In mathematics, Pappus's hexagon theorem (attributed to Pappus of Alexandria) states that given one set of collinear points A, B, C, and another set of collinear points a, b, c, then the intersection points X, Y, Z of line pairs Ab and aB, Ac and aC, Bc and bC are collinear. (Collinear means the points are incident on a line.) It holds in the projective plane over any field, but fails for the projective plane over any noncommutative division ring.

The dual of this theorem states that given one set of concurrent lines A, B, C, and another set of concurrent lines a, b, c, then the lines x, y, z defined by pairs of points resulting from pairs of intersections A∩b and a∩B, A∩c and a∩C, B∩c and b∩C are concurrent. (Concurrent means that the lines pass through one point.)

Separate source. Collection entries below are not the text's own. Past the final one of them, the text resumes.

Ornithine biosynthesis, glutamate => ornithine (module M00028, complete in this genome)
(1) L-Glutamate <=> N-Acetyl-L-glutamate. Acetyl-CoA + L-Glutamate <=> CoA + N-Acetyl-L-glutamate (R00259, EC 2.3.1.1). Catalysed by glutamate N-acetyltransferase / amino-acid N-acetyltransferase: Tcr_0590; amino-acid N-acetyltransferase: Tcr_0598.
(2) N-Acetyl-L-glutamate <=> N-Acetyl-L-glutamate 5-phosphate. ATP + N-Acetyl-L-glutamate <=> ADP + N-Acetyl-L-glutamate 5-phosphate (R02649, EC 2.7.2.8). Catalysed by acetylglutamate kinase: Tcr_1899.
(3) N-Acetyl-L-glutamate 5-phosphate <=> N-Acetyl-L-glutamate 5-semialdehyde. N-Acetyl-L-glutamate 5-semialdehyde + Orthophosphate + NADP+ <=> N-Acetyl-L-glutamate 5-phosphate + NADPH + H+ (R03443, EC 1.2.1.38). Catalysed by N-acetyl-gamma-glutamyl-phosphate reductase: Tcr_0348.
(4) N-Acetyl-L-glutamate 5-semialdehyde <=> N-Acetylornithine. N-Acetylornithine + 2-Oxoglutarate <=> N-Acetyl-L-glutamate 5-semialdehyde + L-Glutamate (R02283, EC 2.6.1.11). Catalysed by acetylornithine/N-succinyldiaminopimelate aminotransferase: Tcr_0533.
(5) N-Acetylornithine <=> L-Ornithine. N-Acetylornithine + L-Glutamate <=> L-Ornithine + N-Acetyl-L-glutamate (R02282, EC 2.3.1.35). Catalysed by glutamate N-acetyltransferase / amino-acid N-acetyltransferase: Tcr_0590.

Guanine ribonucleotide biosynthesis, IMP => GDP,GTP (module M00050, complete in this genome)
(1) IMP <=> Xanthosine 5'-phosphate. IMP + NAD+ + H2O <=> Xanthosine 5'-phosphate + NADH + H+ (R01130, EC 1.1.1.205). Catalysed by IMP dehydrogenase: Tcr_1616.
(2) Xanthosine 5'-phosphate <=> GMP. ATP + Xanthosine 5'-phosphate + Ammonia <=> AMP + Diphosphate + GMP (R01230, EC 6.3.5.2). Catalysed by GMP synthase (glutamine-hydrolysing): Tcr_1615. Alternatively: ATP + Xanthosine 5'-phosphate + L-Glutamine + H2O <=> AMP + Diphosphate + GMP + L-Glutamate (R01231, EC 6.3.5.2). Catalysed by GMP synthase (glutamine-hydrolysing): Tcr_1615.
(3) GMP <=> GDP. ATP + GMP <=> ADP + GDP (R00332, EC 2.7.4.8). Catalysed by guanylate kinase: Tcr_2138.
(4) GDP <=> GTP. ATP + GDP <=> ADP + GTP (R00330, EC 2.7.4.6). Catalysed by nucleoside-diphosphate kinase: Tcr_0619.

Pyrimidine ribonucleotide biosynthesis, UMP => UDP/UTP,CDP/CTP (module M00052, complete in this genome)
(1) UMP <=> UDP. ATP + UMP <=> ADP + UDP (R00158, EC 2.7.4.22). Catalysed by uridylate kinase: Tcr_1283.
(2) UDP <=> UTP. ATP + UDP <=> ADP + UTP (R00156, EC 2.7.4.6). Catalysed by nucleoside-diphosphate kinase: Tcr_0619.
(3) UTP <=> CTP. ATP + UTP + Ammonia <=> ADP + Orthophosphate + CTP (R00571, EC 6.3.4.2). Catalysed by CTP synthase: Tcr_1262. Alternatively: ATP + UTP + L-Glutamine + H2O <=> ADP + Orthophosphate + CTP + L-Glutamate (R00573, EC 6.3.4.2). Catalysed by CTP synthase: Tcr_1262.
(4) CTP <=> CDP. ATP + CDP <=> ADP + CTP (R00570, EC 2.7.4.6). Catalysed by nucleoside-diphosphate kinase: Tcr_0619.

Ectoine biosynthesis, aspartate => ectoine (module M00033, complete in this genome)
(1) L-Aspartate <=> 4-Phospho-L-aspartate. Reaction R00480 (Tcr_0521, Tcr_1589), as in step 1 of module M00016.
(2) 4-Phospho-L-aspartate <=> L-Aspartate 4-semialdehyde. Reaction R02291 (Tcr_0800), as in step 2 of module M00016.
(3) L-Aspartate 4-semialdehyde <=> L-2,4-Diaminobutanoate. L-Glutamate + L-Aspartate 4-semialdehyde <=> 2-Oxoglutarate + L-2,4-Diaminobutanoate (R06977, EC 2.6.1.76). Catalysed by diaminobutyrate-2-oxoglutarate transaminase: Tcr_0220, Tcr_0519.
(4) L-2,4-Diaminobutanoate <=> N(gamma)-Acetyldiaminobutyrate. L-2,4-Diaminobutanoate + Acetyl-CoA <=> N(gamma)-Acetyldiaminobutyrate + CoA (R06978, EC 2.3.1.178). Catalysed by L-2,4-diaminobutyric acid acetyltransferase: Tcr_0518.
(5) N(gamma)-Acetyldiaminobutyrate <=> Ectoine. N(gamma)-Acetyldiaminobutyrate <=> H2O + Ectoine (R06979, EC 4.2.1.108). Catalysed by L-ectoine synthase: Tcr_0520.

ADP-LDmanHep biosynthesis, sedoheptulose-7P => ADP-LDmanHep (module M00064, complete in this genome)
(1) Sedoheptulose 7-phosphate <=> D-glycero-beta-D-manno-Heptose 7-phosphate (R05645, EC 5.3.1.28). Catalysed by D-sedoheptulose 7-phosphate isomerase: Tcr_0506.
(2) D-glycero-beta-D-manno-Heptose 7-phosphate <=> D-glycero-beta-D-manno-Heptose 1,7-bisphosphate. ATP + D-glycero-beta-D-manno-Heptose 7-phosphate <=> ADP + D-glycero-beta-D-manno-Heptose 1,7-bisphosphate (R05646, EC 2.7.1.167). Catalysed by D-beta-D-heptose 7-phosphate kinase / D-beta-D-heptose 1-phosphate adenosyltransferase: Tcr_0505.
(3) D-glycero-beta-D-manno-Heptose 1,7-bisphosphate <=> D-glycero-beta-D-manno-Heptose 1-phosphate. D-glycero-beta-D-manno-Heptose 1,7-bisphosphate + H2O <=> D-glycero-beta-D-manno-Heptose 1-phosphate + Orthophosphate (R05647, EC 3.1.3.82). Catalysed by D-glycero-D-manno-heptose 1,7-bisphosphate phosphatase: Tcr_0356.
(4) D-glycero-beta-D-manno-Heptose 1-phosphate <=> ADP-D-glycero-beta-D-manno-heptose. ATP + D-glycero-beta-D-manno-Heptose 1-phosphate <=> Diphosphate + ADP-D-glycero-beta-D-manno-heptose (R05644, EC 2.7.7.70). Catalysed by D-beta-D-heptose 7-phosphate kinase / D-beta-D-heptose 1-phosphate adenosyltransferase: Tcr_0505.
(5) ADP-D-glycero-beta-D-manno-heptose <=> ADP-L-glycero-beta-D-manno-heptose (R05176, EC 5.1.3.20). Catalysed by ADP-L-glycero-D-manno-heptose 6-epimerase: Tcr_1517.

Pentose phosphate pathway, oxidative phase, glucose-6P => ribulose-5P (module M00006, complete in this genome)
(1) beta-D-Glucose 6-phosphate <=> D-Glucono-1,5-lactone 6-phosphate. beta-D-Glucose 6-phosphate + NADP+ <=> D-Glucono-1,5-lactone 6-phosphate + NADPH + H+ (R02736, EC 1.1.1.363, 1.1.1.49). Catalysed by glucose-6-phosphate 1-dehydrogenase: Tcr_1214. Alternatively: beta-D-Glucose 6-phosphate + NAD+ <=> D-Glucono-1,5-lactone 6-phosphate + NADH + H+ (R10907, EC 1.1.1.363). Catalysed by glucose-6-phosphate 1-dehydrogenase: Tcr_1214.
(2) D-Glucono-1,5-lactone 6-phosphate <=> 6-Phospho-D-gluconate. D-Glucono-1,5-lactone 6-phosphate + H2O <=> 6-Phospho-D-gluconate (R02035, EC 3.1.1.31). Catalysed by 6-phosphogluconolactonase: Tcr_1213.
(3) 6-Phospho-D-gluconate <=> D-Ribulose 5-phosphate. 6-Phospho-D-gluconate + NADP+ <=> D-Ribulose 5-phosphate + CO2 + NADPH + H+ (R01528, EC 1.1.1.44). Catalysed by 6-phosphogluconate dehydrogenase: Tcr_1215. Alternatively: 6-Phospho-D-gluconate + NAD+ <=> D-Ribulose 5-phosphate + CO2 + NADH + H+ (R10221, EC 1.1.1.343). Catalysed by 6-phosphogluconate dehydrogenase: Tcr_1215.

NAD biosynthesis, aspartate => quinolinate => NAD (module M00115, complete in this genome)
(1) L-Aspartate <=> Iminoaspartate. L-Aspartate + Oxygen <=> Iminoaspartate + Hydrogen peroxide (R00481, EC 1.4.3.16). Catalysed by L-aspartate oxidase: Tcr_0729.
(2) Iminoaspartate <=> Quinolinate. Quinolinate + 2 H2O + Orthophosphate <=> Iminoaspartate + Glycerone phosphate (R04292, EC 2.5.1.72). Catalysed by quinolinate synthase: Tcr_0891.
(3) Quinolinate <=> Nicotinate D-ribonucleotide. Nicotinate D-ribonucleotide + Diphosphate + CO2 <=> Quinolinate + 5-Phospho-alpha-D-ribose 1-diphosphate (R03348, EC 2.4.2.19). Catalysed by nicotinate-nucleotide pyrophosphorylase (carboxylating): Tcr_1367.
(4) Nicotinate D-ribonucleotide <=> Deamino-NAD+. ATP + Nicotinate D-ribonucleotide <=> Diphosphate + Deamino-NAD+ (R03005, EC 2.7.7.18). Catalysed by nicotinate-nucleotide adenylyltransferase: Tcr_0484.
(5) Deamino-NAD+ <=> NAD+. ATP + Deamino-NAD+ + L-Glutamine + H2O <=> AMP + Diphosphate + NAD+ + L-Glutamate (R00257, EC 6.3.5.1). Catalysed by NAD+ synthase (glutamine-hydrolysing): Tcr_1372.

Coenzyme A biosynthesis, pantothenate => CoA (module M00120, complete in this genome)
(1) Pantothenate <=> D-4'-Phosphopantothenate. ATP + Pantothenate <=> ADP + D-4'-Phosphopantothenate (R03018, EC 2.7.1.33). Catalysed by type III pantothenate kinase: Tcr_1947.
(2) D-4'-Phosphopantothenate <=> (R)-4'-Phosphopantothenoyl-L-cysteine. CTP + D-4'-Phosphopantothenate + L-Cysteine <=> CMP + Diphosphate + (R)-4'-Phosphopantothenoyl-L-cysteine (R04231, EC 6.3.2.5). Catalysed by phosphopantothenoylcysteine decarboxylase / phosphopantothenate---cysteine ligase: Tcr_1915.
(3) (R)-4'-Phosphopantothenoyl-L-cysteine <=> Pantetheine 4'-phosphate. (R)-4'-Phosphopantothenoyl-L-cysteine <=> Pantetheine 4'-phosphate + CO2 (R03269, EC 4.1.1.36). Catalysed by phosphopantothenoylcysteine decarboxylase / phosphopantothenate---cysteine ligase: Tcr_1915.
(4) Pantetheine 4'-phosphate <=> Dephospho-CoA. ATP + Pantetheine 4'-phosphate <=> Diphosphate + Dephospho-CoA (R03035, EC 2.7.7.3). Catalysed by pantetheine-phosphate adenylyltransferase: Tcr_1930.
(5) Dephospho-CoA <=> CoA. ATP + Dephospho-CoA <=> ADP + CoA (R00130, EC 2.7.1.24). Catalysed by dephospho-CoA kinase: Tcr_0594.

Biotin biosynthesis, pimeloyl-ACP/CoA => biotin (module M00123, complete in this genome)
(1) Pimeloyl-[acyl-carrier protein] <=> 8-Amino-7-oxononanoate. Pimeloyl-[acyl-carrier protein] + L-Alanine <=> 8-Amino-7-oxononanoate + Acyl-carrier protein + CO2 (R10124, EC 2.3.1.47). Catalysed by 8-amino-7-oxononanoate synthase: Tcr_1979.
(2) New starting compound: Pimeloyl-CoA <=> 8-Amino-7-oxononanoate. Pimeloyl-CoA + L-Alanine <=> 8-Amino-7-oxononanoate + CoA + CO2 (R03210, EC 2.3.1.47). Catalysed by 8-amino-7-oxononanoate synthase: Tcr_1979.
(3) 8-Amino-7-oxononanoate <=> 7,8-Diaminononanoate. S-Adenosyl-L-methionine + 8-Amino-7-oxononanoate <=> S-Adenosyl-4-methylthio-2-oxobutanoate + 7,8-Diaminononanoate (R03231, EC 2.6.1.62). Catalysed by adenosylmethionine---8-amino-7-oxononanoate aminotransferase: Tcr_0277.
(4) 7,8-Diaminononanoate <=> Dethiobiotin. ATP + 7,8-Diaminononanoate + CO2 <=> ADP + Orthophosphate + Dethiobiotin (R03182, EC 6.3.3.3). Catalysed by dethiobiotin synthetase: Tcr_0261.
(5) Dethiobiotin <=> Biotin. Dethiobiotin + Sulfur donor + 2 S-Adenosyl-L-methionine + 2 e- + 2 H+ <=> Biotin + 2 L-Methionine + 2 5'-Deoxyadenosine (R01078, EC 2.8.1.6). Catalysed by biotin synthase: Tcr_1978.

Pappus's theorem is a special case of Pascal's theorem for a conic, in the limiting case when the conic degenerates into 2 straight lines.

The Pappus configuration is the configuration of 9 lines and 9 points that occurs in Pappus's theorem, with each line meeting 3 of the points and each point meeting 3 lines. This configuration is self dual. The Levi graph of the Pappus configuration is the Pappus graph, a bipartite distance-regular graph with 18 vertices and 27 edges.